What needs to be done. Where the records below show the word "coli" in a line, please copy that line.

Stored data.
★ ★ ★ ★
Peptide metabolism in Escherichia coli B093
Subsystem of AGORA2 Escherichia coli B093, a genome-scale metabolic model of Escherichia coli B093, version 2.01. It holds 18 reactions and 11 genes.

reaction | equation | compartment | EC | gene rule | PMID
Hydrolysis of L-alanyl-L-aspartate | L-alanyl-L-aspartate + H2O <-> L-alanine + L-aspartate | cytosol | 3.4.11.23 | (ESNG_RS09150 or WP_001018194.1) or ESNG_RS17925 or ESNG_RS03760 or ESNG_RS16535 or ESNG_RS05975 or (ESNG_RS07085 or ESNG_RS13515) or (WP_000133570.1 or ESNG_RS10685) or (ESNG_RS18130 or ESNG_RS13515 or ESNG_RS07085) | -
Hydrolysis of L-alanyl-L-glutamine | L-alanyl-L-glutamine + H2O <-> L-alanine + L-glutamine | cytosol | 3.4.11.23 | (WP_001018194.1 or ESNG_RS09150) or ESNG_RS17925 or ESNG_RS03760 or ESNG_RS16535 or ESNG_RS05975 or (ESNG_RS07085 or ESNG_RS13515) or (WP_000133570.1 or ESNG_RS10685) or (ESNG_RS18130 or ESNG_RS13515 or ESNG_RS07085) | -
Hydrolysis of L-alanyl-L-glutamate | L-alanyl-L-glutamate + H2O <-> L-alanine + L-glutamate | cytosol | 3.4.11.23 | (ESNG_RS09150 or WP_001018194.1) or ESNG_RS17925 or ESNG_RS03760 or ESNG_RS16535 or ESNG_RS05975 or (ESNG_RS13515 or ESNG_RS07085) or (ESNG_RS10685 or WP_000133570.1) or (ESNG_RS07085 or ESNG_RS13515 or ESNG_RS18130) | -
Hydrolysis of L-alanylglycine | L-alanylglycine + H2O <-> L-alanine + Glycine | cytosol | 3.4.11.23 | (WP_001018194.1 or ESNG_RS09150) or ESNG_RS17925 or ESNG_RS03760 or ESNG_RS16535 or ESNG_RS05975 or (ESNG_RS07085 or ESNG_RS13515) or (WP_000133570.1 or ESNG_RS10685) or (ESNG_RS18130 or ESNG_RS13515 or ESNG_RS07085) | -
Hydrolysis of L-alanyl-L-histidine | L-alanyl-L-histidine + H2O <-> L-alanine + L-histidine | cytosol | 3.4.11.23 | (WP_001018194.1 or ESNG_RS09150) or ESNG_RS17925 or ESNG_RS03760 or ESNG_RS16535 or ESNG_RS05975 or (ESNG_RS13515 or ESNG_RS07085) or (ESNG_RS10685 or WP_000133570.1) or (ESNG_RS07085 or ESNG_RS18130 or ESNG_RS13515) | -
Hydrolysis of L-alanyl-L-leucine | L-alanyl-L-leucine + H2O <-> L-alanine + L-leucine | cytosol | 3.4.11.23 | (ESNG_RS09150 or WP_001018194.1) or ESNG_RS17925 or ESNG_RS03760 or ESNG_RS16535 or ESNG_RS05975 or (ESNG_RS07085 or ESNG_RS13515) or (WP_000133570.1 or ESNG_RS10685) or (ESNG_RS07085 or ESNG_RS13515 or ESNG_RS18130) | -
Hydrolysis of L-alanyl-L-threonine | L-alanyl-L-threonine + H2O <-> L-alanine + L-threonine | cytosol | 3.4.11.23 | (WP_001018194.1 or ESNG_RS09150) or ESNG_RS17925 or ESNG_RS03760 or ESNG_RS16535 or ESNG_RS05975 or (ESNG_RS13515 or ESNG_RS07085) or (WP_000133570.1 or ESNG_RS10685) or (ESNG_RS07085 or ESNG_RS13515 or ESNG_RS18130) | -
Hydrolysis of L-methionyl-L-alanine | H2O + L-methionyl-L-alanine <-> L-alanine + L-methionine | cytosol | 3.4.11.23 | (ESNG_RS09150 or WP_001018194.1) or ESNG_RS17925 or ESNG_RS03760 or ESNG_RS16535 or ESNG_RS05975 or (ESNG_RS07085 or ESNG_RS13515) or (ESNG_RS10685 or WP_000133570.1) or (ESNG_RS13515 or ESNG_RS18130 or ESNG_RS07085) | -
Hydrolysis of Glycyl-L-methionine | Glycyl-L-methionine + H2O <-> Glycine + L-methionine | cytosol | 3.4.11.23 | (WP_001018194.1 or ESNG_RS09150) or ESNG_RS17925 or ESNG_RS03760 or ESNG_RS16535 or ESNG_RS05975 or (ESNG_RS07085 or ESNG_RS13515) or (WP_000133570.1 or ESNG_RS10685) or (ESNG_RS18130 or ESNG_RS13515 or ESNG_RS07085) | -
Hydrolysis of Glycyl-L-asparagine | Glycyl-L-asparagine + H2O <-> L-asparagine + Glycine | cytosol | 3.4.11.23 | (WP_001018194.1 or ESNG_RS09150) or ESNG_RS17925 or ESNG_RS03760 or ESNG_RS16535 or ESNG_RS05975 or (ESNG_RS07085 or ESNG_RS13515) or (WP_000133570.1 or ESNG_RS10685) or (ESNG_RS13515 or ESNG_RS18130 or ESNG_RS07085) | -
Hydrolysis of Glycyl-L-aspartate | Glycyl-L-aspartate + H2O <-> L-aspartate + Glycine | cytosol | 3.4.11.23 | (ESNG_RS09150 or WP_001018194.1) or ESNG_RS17925 or ESNG_RS03760 or ESNG_RS16535 or ESNG_RS05975 or (ESNG_RS07085 or ESNG_RS13515) or (WP_000133570.1 or ESNG_RS10685) or (ESNG_RS07085 or ESNG_RS13515 or ESNG_RS18130) | -
Hydrolysis of Glycyl-L-glutamine | Glycyl-L-glutamine + H2O <-> L-glutamine + Glycine | cytosol | 3.4.11.23 | (WP_001018194.1 or ESNG_RS09150) or ESNG_RS17925 or ESNG_RS03760 or ESNG_RS16535 or ESNG_RS05975 or (ESNG_RS07085 or ESNG_RS13515) or (WP_000133570.1 or ESNG_RS10685) or (ESNG_RS18130 or ESNG_RS13515 or ESNG_RS07085) | -
Hydrolysis of Glycyl-L-glutamate | Glycyl-L-glutamate + H2O <-> L-glutamate + Glycine | cytosol | 3.4.11.23 | (WP_001018194.1 or ESNG_RS09150) or ESNG_RS17925 or ESNG_RS03760 or ESNG_RS16535 or ESNG_RS05975 or (ESNG_RS13515 or ESNG_RS07085) or (ESNG_RS10685 or WP_000133570.1) or (ESNG_RS18130 or ESNG_RS13515 or ESNG_RS07085) | -
Hydrolysis of Glycylleucine | Glycylleucine + H2O <-> Glycine + L-leucine | cytosol | 3.4.11.2 | (ESNG_RS09150 or WP_001018194.1) or ESNG_RS17925 or ESNG_RS03760 or ESNG_RS16535 or ESNG_RS05975 or (ESNG_RS07085 or ESNG_RS13515) or (ESNG_RS10685 or WP_000133570.1) or (ESNG_RS18130 or ESNG_RS13515 or ESNG_RS07085) | -
Hydrolysis of Glycylphenylalanine | Glycylphenylalanine + H2O <-> Glycine + L-phenylalanine | cytosol | 3.4.11.2 | (WP_001018194.1 or ESNG_RS09150) or ESNG_RS17925 or ESNG_RS03760 or ESNG_RS16535 or ESNG_RS05975 or (ESNG_RS13515 or ESNG_RS07085) or (ESNG_RS10685 or WP_000133570.1) or (ESNG_RS07085 or ESNG_RS18130 or ESNG_RS13515) | -
Hydrolysis of Prolylglycine | Glycylproline + H2O <-> Glycine + L-proline | cytosol | 3.4.13.18 | (WP_001018194.1 or ESNG_RS09150) or ESNG_RS17925 or ESNG_RS03760 or ESNG_RS16535 or ESNG_RS05975 or (ESNG_RS13515 or ESNG_RS07085) or (ESNG_RS10685 or WP_000133570.1) or (ESNG_RS07085 or ESNG_RS18130 or ESNG_RS13515) | -
Hydrolysis of Glycyl-L-tyrosine | Glycyl-L-tyrosine + H2O <-> Glycine + L-tyrosine | cytosol | 3.4.11.23 | (ESNG_RS09150 or WP_001018194.1) or ESNG_RS17925 or ESNG_RS03760 or ESNG_RS16535 or ESNG_RS05975 or (ESNG_RS13515 or ESNG_RS07085) or (ESNG_RS10685 or WP_000133570.1) or (ESNG_RS07085 or ESNG_RS13515 or ESNG_RS18130) | -
Gly-Cys aminopeptidase | Gly-Cys + H2O -> L-cysteine + Glycine | cytosol | - | (ESNG_RS09150 or WP_001018194.1) or ESNG_RS17925 or ESNG_RS03760 or ESNG_RS16535 or ESNG_RS05975 or (ESNG_RS13515 or ESNG_RS07085) or (WP_000133570.1 or ESNG_RS10685) or (ESNG_RS07085 or ESNG_RS18130 or ESNG_RS13515) | -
★ ★ ★ ★
Solved exercise.
Peptide metabolism in Escherichia coli B093
Subsystem of AGORA2 Escherichia coli B093, a genome-scale metabolic model of Escherichia coli B093, version 2.01. It holds 18 reactions and 11 genes.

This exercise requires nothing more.